A letter that he wrote a few weeks after he had gone back to Oates reminds us that, amid all his other occupations, he still took a lively interest in medical affairs, and continued to cultivate the acquaintance of medical men. Dr. Hans Sloane, his junior by twentyeight years, and not made a baronet till 1716, was now a rising physician in London, and secretary of the Royal Society. He had probably been known to Locke for some time, but we are first informed of their acquaintance by this letter, in which he made precise inquiries concerning a disease from which a woman whom Sloane attended had died, and in which he also asked some questions about imperfect plants and equivocal generation in the vegetable kingdom. “It is very kindly done of you,” Locke said, " to send me some news from the commonwealth of letters into a place where I seldom meet with anything beyond the observation of a scabby sheep or a lame horse." That was hardly polite to Lady Masham, or her step-daughter Esther.

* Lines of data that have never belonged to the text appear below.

Riboflavin biosynthesis in Roseicella frigidaeris

Class: Cofactor biosynthesis. Proteins placed by automatic annotation (unreviewed entries).

Sub-pathway: 2-hydroxy-3-oxobutyl phosphate from D-ribulose 5-phosphate
Step 1 of 1: 3,4-dihydroxy-2-butanone-4-phosphate synthase (EC 4.1.99.12). Genes: ribB (DOO78_03285, A0A327MC02)
  D-ribulose 5-phosphate = (2S)-2-hydroxy-3-oxobutyl phosphate + formate + H(+) [RHEA:18457]

Sub-pathway: 5-amino-6-(D-ribitylamino)uracil from GTP
Step 1 of 4: GTP cyclohydrolase II (EC 3.5.4.25). Genes: ribA (DOO78_08665, A0A327M8T0)
  GTP + 4 H2O = 2,5-diamino-6-hydroxy-4-(5-phosphoribosylamino)-pyrimidine + formate + 2 phosphate + 3 H(+) [RHEA:23704]
Step 2 of 4: diaminohydroxyphosphoribosylaminopyrimidine deaminase (EC 3.5.4.26); 5-amino-6-(5-phosphoribosylamino)uracil reductase (EC 1.1.1.193). Genes: ribD (DOO78_03275, A0A327MC86)
  2,5-diamino-6-hydroxy-4-(5-phosphoribosylamino)-pyrimidine + H2O + H(+) = 5-amino-6-(5-phospho-D-ribosylamino)uracil + NH4(+) [RHEA:21868]
  5-amino-6-(5-phospho-D-ribitylamino)uracil + NADP(+) = 5-amino-6-(5-phospho-D-ribosylamino)uracil + NADPH + H(+) [RHEA:17845]

Sub-pathway: riboflavin from 2-hydroxy-3-oxobutyl phosphate and 5-amino-6-(D-ribitylamino)uracil
Step 1 of 2: 6,7-dimethyl-8-ribityllumazine synthase (EC 2.5.1.78). Genes: ribH (DOO78_03290, A0A327MIY1)
  (2S)-2-hydroxy-3-oxobutyl phosphate + 5-amino-6-(D-ribitylamino)uracil = 6,7-dimethyl-8-(1-D-ribityl)lumazine + phosphate + 2 H2O + H(+) [RHEA:26152]

Not placed at a step:
Other members. Genes: DOO78_13995 (A0A327M7K4)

About Locke's intimate relations with Lady Masham we have too few details. But we just now obtain some welcome insight into his relations with the younger lady. Esther Masham, a bright and amiable girl, who lived to be a bright and amiable old maid, was nineteen years old in 1694. Full of life and fun, as well as of good sense and sober thought, as fond of serious study as of

* Additional MSS., no. 4290 ; Locke to Clarke, 30 June, 1694.
2 Ibid., no. 4052; Locke to Sloane, 14 Sept., 1694.